• Exercise instructions
Print the listing below again. Change nothing.

• Data under study
Tyrosine, Tryptophan, and Phenylalanine Metabolism in Sporolactobacillus terrae DSM 11697
Subsystem of EMBL GEMs Sporolactobacillus terrae DSM 11697, a genome-scale metabolic model of Sporolactobacillus terrae DSM 11697. It holds 20 reactions and 24 genes.
The model file names no subsystems; reactions are grouped by the subsystem or pathway that their identifiers have in BiGG, VMH, KEGG or MetaCyc.

reaction | equation | compartment | EC | gene rule | PMID
3-deoxy-D-arabino-heptulosonate 7-phosphate synthetase | D-Erythrose 4-phosphate + H2O + Phosphoenolpyruvate => 2-Dehydro-3-deoxy-D-arabino-heptonate 7-phosphate + Phosphate | cytosol | 2.5.1.54 | WP_028976789.1 | -
3-dehydroquinate synthase | 2-Dehydro-3-deoxy-D-arabino-heptonate 7-phosphate => 3-Dehydroquinate + Phosphate | cytosol | 4.2.3.4 | WP_028976788.1 | -
3-dehydroquinate dehydratase, irreversible | 3-Dehydroquinate => 3-Dehydroshikimate + H2O | cytosol | 4.2.1.10 | WP_028977255.1 | -
Shikimate dehydrogenase | 3-Dehydroshikimate + H+ + Nicotinamide adenine dinucleotide phosphate - reduced <=> Nicotinamide adenine dinucleotide phosphate + Shikimate | cytosol | 1.1.1.282 | WP_028975827.1 | -
Shikimate kinase | ATP + Shikimate => ADP + H+ + Shikimate 5-phosphate | cytosol | 2.7.1.71 | WP_028976938.1 | -
3-phosphoshikimate 1-carboxyvinyltransferase | Phosphoenolpyruvate + Shikimate 5-phosphate <=> 5-O-(1-Carboxyvinyl)-3-phosphoshikimate + Phosphate | cytosol | 2.5.1.19 | WP_028976936.1 | -
Chorismate synthase | 5-O-(1-Carboxyvinyl)-3-phosphoshikimate => Chorismate + Phosphate | cytosol | 4.2.3.5 | WP_028976934.1 | -
Anthranilate synthase | Chorismate + L-Glutamine => Anthranilate + L-Glutamate + H+ + Pyruvate | cytosol | 4.1.3.27 | WP_028975884.1 or WP_037563023.1 or WP_051577931.1 | -
Anthranilate phosphoribosyltransferase | Anthranilate + 5-Phospho-alpha-D-ribose 1-diphosphate => Diphosphate + N-(5-Phospho-D-ribosyl)anthranilate | cytosol | 2.4.2.18 | WP_028975884.1 or WP_028976319.1 | -
Phosphoribosylanthranilate isomerase (irreversible) | N-(5-Phospho-D-ribosyl)anthranilate => 1-(2-Carboxyphenylamino)-1-deoxy-D-ribulose 5-phosphate | cytosol | 5.3.1.24 | WP_051577814.1 | -
Indole-3-glycerol-phosphate synthase | 1-(2-Carboxyphenylamino)-1-deoxy-D-ribulose 5-phosphate + H+ => C'-(3-Indolyl)-glycerol 3-phosphate + CO2 + H2O | cytosol | 4.1.1.48 | WP_037563023.1 | -
Tryptophan synthase (indoleglycerol phosphate) | C'-(3-Indolyl)-glycerol 3-phosphate + L-Serine => Glyceraldehyde 3-phosphate + H2O + L-Tryptophan | cytosol | 4.2.1.20 | WP_028976322.1 and WP_037563025.1 | -
Phenylalanine transaminase | 2-Oxoglutarate + L-Phenylalanine <=> L-Glutamate + Phenylpyruvate | cytosol | 2.6.1.9 | WP_028975620.1 or WP_028976352.1 or WP_028976924.1 or WP_028976967.1 or WP_028976968.1 or WP_028977136.1 or WP_037562857.1 | -
Tyrosine transaminase | 2-Oxoglutarate + L-Tyrosine <=> 3-(4-Hydroxyphenyl)pyruvate + L-Glutamate | cytosol | 2.6.1.1, 2.6.1.5, 2.6.1.57 | WP_028976352.1 or WP_028976924.1 or WP_028976967.1 or WP_028977136.1 or WP_037562857.1 | -
Chorismate mutase | Chorismate => Prephenate | cytosol | 5.4.99.5 | WP_028976789.1 or WP_028977537.1 | -
Prephenate dehydrogenase | Nicotinamide adenine dinucleotide + Prephenate => 3-(4-Hydroxyphenyl)pyruvate + CO2 + Nicotinamide adenine dinucleotide - reduced | cytosol | 1.3.1.12 | WP_028976936.1 or WP_028976937.1 | -
Prephenate dehydratase | H+ + Prephenate => CO2 + H2O + Phenylpyruvate | cytosol | 4.2.1.91 | WP_028977537.1 | -
Quinate dehydrogenase | Nicotinamide adenine dinucleotide + Quinate <=> 3-Dehydroquinate + 2 H+ + Nicotinamide adenine dinucleotide - reduced | cytosol | 1.1.1.282 | WP_028975827.1 | -
Indole 3 pyruvate decarboxylase | H+ + Indolepyruvate <=> CO2 + Indole 3 acetaldehyde | cytosol | 4.1.1.74 | WP_028977308.1 | -
Tryptophan synthase (indole) | Indole + L-Serine => H2O + L-Tryptophan | cytosol | 4.2.1.20 | WP_028976322.1 | -

Genes: WP_028975884.1, WP_028976319.1, WP_037563023.1, WP_051577931.1, WP_028976789.1, WP_028977537.1, WP_028976934.1, WP_028976788.1, WP_028977255.1, WP_028977308.1, WP_028975620.1, WP_028976352.1, WP_028976924.1, WP_028976967.1, WP_028976968.1, WP_028977136.1, WP_037562857.1, WP_028976936.1, WP_028976937.1, WP_051577814.1, WP_028975827.1, WP_028976938.1, WP_028976322.1, WP_037563025.1
A KEGG organism pathway
Organism: Prevotella nigrescens (Prokaryotes > Bacteria > Bacteroidota > Prevotella)
Only part of this genome's gene assignments is listed here.

## Reactions
- CDP-diacylglycerol => Phosphatidylserine. CDP-diacylglycerol + L-Serine <=> CMP + Phosphatidylserine (R01800, EC 2.7.8.8). Catalysed by CDP-diacylglycerol---serine O-phosphatidyltransferase: pssA (J5A59_10700).
- Phosphatidylglycerol => Cardiolipin. 2 Phosphatidylglycerol <=> Cardiolipin + Glycerol (R07390, EC 2.7.8.-). Catalysed by cardiolipin synthase A/B: cls (J5A59_09305), cls (J5A59_11775).

Name of this pathway: Glycerophospholipid metabolism - Prevotella nigrescens
KEGG pathway pni00564
Class: Metabolism > Lipid metabolism

## Modules complete in this genome
- Phosphatidylethanolamine (PE) biosynthesis, PA => PS => PE (M00093)
# Lipid metabolism > glycerolipid biosynthesis > phosphatidate > endoplasmic reticulum phosphatidate biosynthesis > glycerol-3-phosphate acyltransferase (GPAT9)

Organism: Chlamydomonas reinhardtii
Source: MapMan bin assignment (PLAZA 5.0)

Genes assigned to this bin (1):
- CHLRE_06g273250v5 (glycerol acyltransferase family protein)

Identifier: 5.2.1.2.3
Parent terms: is a Lipid metabolism > glycerolipid biosynthesis > phosphatidate > endoplasmic reticulum phosphatidate biosynthesis
(S)-allantoin degradation in Jeotgalicoccus halotolerans

Class: Nitrogen metabolism. Proteins placed by automatic annotation (unreviewed entries).

Sub-pathway: allantoate from (S)-allantoin
Step 1 of 1: allantoinase (EC 3.5.2.5). Genes: allB (DFR63_0899, A0A3E0B3T1)
  (S)-allantoin + H2O = allantoate + H(+) [RHEA:17029]
(S)-allantoin degradation in Rubricella aquisinus

Class: Nitrogen metabolism. Proteins placed by automatic annotation (unreviewed entries).

Member: ureidoglycolate lyase (EC 4.3.2.3). Genes: allA (FHS89_001131, A0A840WKS8)
  (S)-ureidoglycolate = urea + glyoxylate [RHEA:11304]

• Solution for this exercise
Tyrosine, Tryptophan, and Phenylalanine Metabolism in Sporolactobacillus terrae DSM 11697
Subsystem of EMBL GEMs Sporolactobacillus terrae DSM 11697, a genome-scale metabolic model of Sporolactobacillus terrae DSM 11697. It holds 20 reactions and 24 genes.
The model file names no subsystems; reactions are grouped by the subsystem or pathway that their identifiers have in BiGG, VMH, KEGG or MetaCyc.

reaction | equation | compartment | EC | gene rule | PMID
3-deoxy-D-arabino-heptulosonate 7-phosphate synthetase | D-Erythrose 4-phosphate + H2O + Phosphoenolpyruvate => 2-Dehydro-3-deoxy-D-arabino-heptonate 7-phosphate + Phosphate | cytosol | 2.5.1.54 | WP_028976789.1 | -
3-dehydroquinate synthase | 2-Dehydro-3-deoxy-D-arabino-heptonate 7-phosphate => 3-Dehydroquinate + Phosphate | cytosol | 4.2.3.4 | WP_028976788.1 | -
3-dehydroquinate dehydratase, irreversible | 3-Dehydroquinate => 3-Dehydroshikimate + H2O | cytosol | 4.2.1.10 | WP_028977255.1 | -
Shikimate dehydrogenase | 3-Dehydroshikimate + H+ + Nicotinamide adenine dinucleotide phosphate - reduced <=> Nicotinamide adenine dinucleotide phosphate + Shikimate | cytosol | 1.1.1.282 | WP_028975827.1 | -
Shikimate kinase | ATP + Shikimate => ADP + H+ + Shikimate 5-phosphate | cytosol | 2.7.1.71 | WP_028976938.1 | -
3-phosphoshikimate 1-carboxyvinyltransferase | Phosphoenolpyruvate + Shikimate 5-phosphate <=> 5-O-(1-Carboxyvinyl)-3-phosphoshikimate + Phosphate | cytosol | 2.5.1.19 | WP_028976936.1 | -
Chorismate synthase | 5-O-(1-Carboxyvinyl)-3-phosphoshikimate => Chorismate + Phosphate | cytosol | 4.2.3.5 | WP_028976934.1 | -
Anthranilate synthase | Chorismate + L-Glutamine => Anthranilate + L-Glutamate + H+ + Pyruvate | cytosol | 4.1.3.27 | WP_028975884.1 or WP_037563023.1 or WP_051577931.1 | -
Anthranilate phosphoribosyltransferase | Anthranilate + 5-Phospho-alpha-D-ribose 1-diphosphate => Diphosphate + N-(5-Phospho-D-ribosyl)anthranilate | cytosol | 2.4.2.18 | WP_028975884.1 or WP_028976319.1 | -
Phosphoribosylanthranilate isomerase (irreversible) | N-(5-Phospho-D-ribosyl)anthranilate => 1-(2-Carboxyphenylamino)-1-deoxy-D-ribulose 5-phosphate | cytosol | 5.3.1.24 | WP_051577814.1 | -
Indole-3-glycerol-phosphate synthase | 1-(2-Carboxyphenylamino)-1-deoxy-D-ribulose 5-phosphate + H+ => C'-(3-Indolyl)-glycerol 3-phosphate + CO2 + H2O | cytosol | 4.1.1.48 | WP_037563023.1 | -
Tryptophan synthase (indoleglycerol phosphate) | C'-(3-Indolyl)-glycerol 3-phosphate + L-Serine => Glyceraldehyde 3-phosphate + H2O + L-Tryptophan | cytosol | 4.2.1.20 | WP_028976322.1 and WP_037563025.1 | -
Phenylalanine transaminase | 2-Oxoglutarate + L-Phenylalanine <=> L-Glutamate + Phenylpyruvate | cytosol | 2.6.1.9 | WP_028975620.1 or WP_028976352.1 or WP_028976924.1 or WP_028976967.1 or WP_028976968.1 or WP_028977136.1 or WP_037562857.1 | -
Tyrosine transaminase | 2-Oxoglutarate + L-Tyrosine <=> 3-(4-Hydroxyphenyl)pyruvate + L-Glutamate | cytosol | 2.6.1.1, 2.6.1.5, 2.6.1.57 | WP_028976352.1 or WP_028976924.1 or WP_028976967.1 or WP_028977136.1 or WP_037562857.1 | -
Chorismate mutase | Chorismate => Prephenate | cytosol | 5.4.99.5 | WP_028976789.1 or WP_028977537.1 | -
Prephenate dehydrogenase | Nicotinamide adenine dinucleotide + Prephenate => 3-(4-Hydroxyphenyl)pyruvate + CO2 + Nicotinamide adenine dinucleotide - reduced | cytosol | 1.3.1.12 | WP_028976936.1 or WP_028976937.1 | -
Prephenate dehydratase | H+ + Prephenate => CO2 + H2O + Phenylpyruvate | cytosol | 4.2.1.91 | WP_028977537.1 | -
Quinate dehydrogenase | Nicotinamide adenine dinucleotide + Quinate <=> 3-Dehydroquinate + 2 H+ + Nicotinamide adenine dinucleotide - reduced | cytosol | 1.1.1.282 | WP_028975827.1 | -
Indole 3 pyruvate decarboxylase | H+ + Indolepyruvate <=> CO2 + Indole 3 acetaldehyde | cytosol | 4.1.1.74 | WP_028977308.1 | -
Tryptophan synthase (indole) | Indole + L-Serine => H2O + L-Tryptophan | cytosol | 4.2.1.20 | WP_028976322.1 | -

Genes: WP_028975884.1, WP_028976319.1, WP_037563023.1, WP_051577931.1, WP_028976789.1, WP_028977537.1, WP_028976934.1, WP_028976788.1, WP_028977255.1, WP_028977308.1, WP_028975620.1, WP_028976352.1, WP_028976924.1, WP_028976967.1, WP_028976968.1, WP_028977136.1, WP_037562857.1, WP_028976936.1, WP_028976937.1, WP_051577814.1, WP_028975827.1, WP_028976938.1, WP_028976322.1, WP_037563025.1
A KEGG organism pathway
Organism: Prevotella nigrescens (Prokaryotes > Bacteria > Bacteroidota > Prevotella)
Only part of this genome's gene assignments is listed here.

## Reactions
- CDP-diacylglycerol => Phosphatidylserine. CDP-diacylglycerol + L-Serine <=> CMP + Phosphatidylserine (R01800, EC 2.7.8.8). Catalysed by CDP-diacylglycerol---serine O-phosphatidyltransferase: pssA (J5A59_10700).
- Phosphatidylglycerol => Cardiolipin. 2 Phosphatidylglycerol <=> Cardiolipin + Glycerol (R07390, EC 2.7.8.-). Catalysed by cardiolipin synthase A/B: cls (J5A59_09305), cls (J5A59_11775).

Name of this pathway: Glycerophospholipid metabolism - Prevotella nigrescens
KEGG pathway pni00564
Class: Metabolism > Lipid metabolism

## Modules complete in this genome
- Phosphatidylethanolamine (PE) biosynthesis, PA => PS => PE (M00093)
# Lipid metabolism > glycerolipid biosynthesis > phosphatidate > endoplasmic reticulum phosphatidate biosynthesis > glycerol-3-phosphate acyltransferase (GPAT9)

Organism: Chlamydomonas reinhardtii
Source: MapMan bin assignment (PLAZA 5.0)

Genes assigned to this bin (1):
- CHLRE_06g273250v5 (glycerol acyltransferase family protein)

Identifier: 5.2.1.2.3
Parent terms: is a Lipid metabolism > glycerolipid biosynthesis > phosphatidate > endoplasmic reticulum phosphatidate biosynthesis
(S)-allantoin degradation in Jeotgalicoccus halotolerans

Class: Nitrogen metabolism. Proteins placed by automatic annotation (unreviewed entries).

Sub-pathway: allantoate from (S)-allantoin
Step 1 of 1: allantoinase (EC 3.5.2.5). Genes: allB (DFR63_0899, A0A3E0B3T1)
  (S)-allantoin + H2O = allantoate + H(+) [RHEA:17029]
(S)-allantoin degradation in Rubricella aquisinus

Class: Nitrogen metabolism. Proteins placed by automatic annotation (unreviewed entries).

Member: ureidoglycolate lyase (EC 4.3.2.3). Genes: allA (FHS89_001131, A0A840WKS8)
  (S)-ureidoglycolate = urea + glyoxylate [RHEA:11304]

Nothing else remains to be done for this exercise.